Dataset excerpts
*** Begin section ***

## Genes
- PPGU16_45800: branched-chain amino acid ABC transporter permease [K01997]
- PPGU16_32090: branched chain amino acid ABC transporter substrate-binding protein [K01999]
- PPGU16_45770: branched-chain amino acid ABC transporter substrate-binding protein [K01999]
- PPGU16_67910: branched chain amino acid ABC transporter substrate-binding protein [K01999]
- PPGU16_70070: amino acid ABC transporter substrate-binding protein [K01999]
- PPGU16_81360: hypothetical protein [K02020]
- pstB (PPGU16_09590): phosphate import ATP-binding protein PstB [K02036; EC 7.3.2.1]
- pstC (PPGU16_09570): phosphate transport system permease protein [K02037]
- pstA (PPGU16_09580): phosphate transport system permease protein [K02038]
- pstS_1 (PPGU16_09560): phosphate transport system substrate-binding protein [K02040]
- pstS_2 (PPGU16_35500): phosphate transport system substrate-binding protein [K02040]
- phnC (PPGU16_42850): phosphonate transport system ATP-binding protein [K02041; EC 7.3.2.2]
- phnE (PPGU16_42870): phosphonate transport system permease protein [K02042]
- phnD (PPGU16_42860): phosphonate transport system substrate-binding protein [K02044]
- cysT (PPGU16_17050): sulfate/thiosulfate transport system permease protein [K02046]
- sbp_1 (PPGU16_02200): sulfate/thiosulfate transport system substrate-binding protein [K02048]
- metN1 (PPGU16_08300): D-methionine transport system ATP-binding protein [K02071]
- metN2 (PPGU16_52720): D-methionine transport system ATP-binding protein [K02071]
- PPGU16_40840: methionine-binding protein [K02073]
- ugpE (PPGU16_28580): sn-glycerol 3-phosphate transport system permease protein [K05815]
- ugpC (PPGU16_28590): sn-glycerol 3-phosphate transport system ATP-binding protein [K05816; EC 7.6.2.10]
- rbsD (PPGU16_36390): D-ribose pyranase [K06726; EC 5.4.99.62]
- rfbD_1 (PPGU16_24860): homopolymeric O-antigen transport system permease protein [K09690]
- nodI (PPGU16_17110): lipooligosaccharide transport system ATP-binding protein [K09695]
- PPGU16_40190: amino acid ABC transporter substrate-binding protein [K09969]
- gltI_1 (PPGU16_27170): glutamate/aspartate transport system substrate-binding protein [K10001]
- gltI_3 (PPGU16_55780): glutamate/aspartate transport system substrate-binding protein [K10001]
- gltK (PPGU16_27150): glutamate/aspartate transport system permease protein [K10002]
- gltJ (PPGU16_27160): glutamate/aspartate transport system permease protein [K10003]
- gltL_1 (PPGU16_27140): glutamate/aspartate transport system ATP-binding protein [K10004; EC 7.4.2.1]
- PPGU16_62800: ABC transporter substrate-binding protein [K10013]
- hisQ_1 (PPGU16_20060): histidine transport system permease protein [K10016]
- hisQ_2 (PPGU16_23560): histidine transport system permease protein [K10016]
- nocT (PPGU16_33400): octopine/nopaline transport system substrate-binding protein [K10018]
- nocM (PPGU16_33420): octopine/nopaline transport system permease protein [K10019]
- nocQ (PPGU16_33410): octopine/nopaline transport system permease protein [K10020]
- glnH_2 (PPGU16_52200): glutamine transport system substrate-binding protein [K10036]
- glnP (PPGU16_52190): glutamine transport system permease protein [K10037]
- glnQ_1 (PPGU16_52180): glutamine transport system ATP-binding protein [K10038; EC 7.4.2.1]
- PPGU16_56080: ABC transporter ATP-binding protein [K10112; EC 7.5.2.-]
- PPGU16_74490: sugar ABC transporter ATP-binding protein [K10112; EC 7.5.2.-]
- PPGU16_05360: sugar-binding exported protein [K10439]
- PPGU16_13790: ribose ABC transporter substrate-binding protein [K10439]
- PPGU16_24380: ABC transporter substrate-binding protein [K10439]
- rbsB_1 (PPGU16_36420): D-ribose ABC transporter substrate-binding protein [K10439]
- PPGU16_50420: ABC transporter substrate-binding protein [K10439]
- PPGU16_56450: sugar ABC transporter substrate-binding protein [K10439]
- PPGU16_27590: L-arabinose transport system substrate-binding protein [K10537]
- araF_1 (PPGU16_49570): L-arabinose transport system substrate-binding protein [K10537]
- araF_2 (PPGU16_68510): L-arabinose transport system substrate-binding protein [K10537]
- araH_1 (PPGU16_27570): L-arabinose transport system permease protein [K10538]
- PPGU16_49590: L-arabinose transport system permease protein [K10538]
- araH_2 (PPGU16_68490): L-arabinose transport system permease protein [K10538]
- araG_1 (PPGU16_27580): L-arabinose transport system ATP-binding protein [K10539; EC 7.5.2.12]
- araG_2 (PPGU16_49580): L-arabinose transport system ATP-binding protein [K10539; EC 7.5.2.12]
- araG_3 (PPGU16_68500): L-arabinose transport system ATP-binding protein [K10539; EC 7.5.2.12]
- PPGU16_25110: xylose ABC transporter permease [K10544]
- PPGU16_42240: ABC transporter permease [K10553]
- rhaS (PPGU16_41560): rhamnose transport system substrate-binding protein [K10559]
- rhaP (PPGU16_41580): rhamnose transport system permease protein [K10560]
- rhaQ (PPGU16_41570): rhamnose transport system permease protein [K10561]
- rbsA1 (PPGU16_41590): rhamnose transport system ATP-binding protein [K10562; EC 7.5.2.-]
- oppF (PPGU16_51720): oligopeptide transport system ATP-binding protein [K10823]
- PPGU16_47440: iron ABC transporter ATP-binding protein [K10829; EC 7.2.2.16]
- tauB (PPGU16_67380): taurine transport system ATP-binding protein [K10831; EC 7.6.2.7]
- PPGU16_44080: hypothetical protein [K11004]
- potI_1 (PPGU16_13370): putrescine transport system permease protein [K11074]
- potI_2 (PPGU16_41980): putrescine transport system permease protein [K11074]
- potH_1 (PPGU16_13360): putrescine transport system permease protein [K11075]
- potH_2 (PPGU16_41970): putrescine transport system permease protein [K11075]
- PPGU16_33030: ABC transporter substrate-binding protein [K11081]
- PPGU16_33060: ABC transporter permease [K11082]
- PPGU16_33050: ABC transporter permease [K11083]
- msbA (PPGU16_22740): lipid A export ATP-binding/permease protein MsbA [K11085; EC 7.5.2.6]
- PPGU16_24480: branched-chain amino acid ABC transporter permease [K11960]
- PPGU16_63470: branched-chain amino acid ABC transporter permease [K11960]
- PPGU16_02360: dipeptide transport system substrate-binding protein [K12368]
- dppA_1 (PPGU16_30780): dipeptide transport system substrate-binding protein [K12368]
- dppA_2 (PPGU16_30790): dipeptide transport system substrate-binding protein [K12368]
- dppB (PPGU16_30770): dipeptide transport system permease protein [K12369]
- dppC (PPGU16_30760): dipeptide transport system permease protein [K12370]
- dppD (PPGU16_30750): dipeptide transport system ATP-binding protein [K12371]
- dppF (PPGU16_30740): dipeptide transport system ATP-binding protein [K12372]
- PPGU16_49670: glutathione ABC transporter substrate-binding protein GsiB [K13889]
- PPGU16_70650: ABC transporter substrate-binding protein [K15553]
- PPGU16_70660: hypothetical protein [K15553]
- PPGU16_70470: ABC transporter permease [K15554]
- oppA (PPGU16_51760): oligopeptide transport system substrate-binding protein [K15580]
- oppB (PPGU16_51750): oligopeptide transport system permease protein [K15581]
- oppC (PPGU16_51740): oligopeptide transport system permease protein [K15582]
- oppD (PPGU16_51730): oligopeptide transport system ATP-binding protein [K15583]
- malE_1 (PPGU16_06890): maltose ABC transporter substrate-binding protein [K17315]
- PPGU16_06900: ABC transporter permease [K17316]
- sbp_2 (PPGU16_17060): sulfate/thiosulfate transport system substrate-binding protein [K23163]
- PPGU16_47410: iron ABC transporter substrate-binding protein [K23227]
- PPGU16_35980: sugar ABC transporter permease [K23509]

*** End section ***

* **What you will do**
Please transcribe only the lines in the records above running from the line that has "- PPGU16_40190: amino" through the line that has "- gltJ (PPGU16_27160): glutamate/aspartate", both included, exactly as they appear.

* **Result for this task**
- PPGU16_40190: amino acid ABC transporter substrate-binding protein [K09969]
- gltI_1 (PPGU16_27170): glutamate/aspartate transport system substrate-binding protein [K10001]
- gltI_3 (PPGU16_55780): glutamate/aspartate transport system substrate-binding protein [K10001]
- gltK (PPGU16_27150): glutamate/aspartate transport system permease protein [K10002]
- gltJ (PPGU16_27160): glutamate/aspartate transport system permease protein [K10003]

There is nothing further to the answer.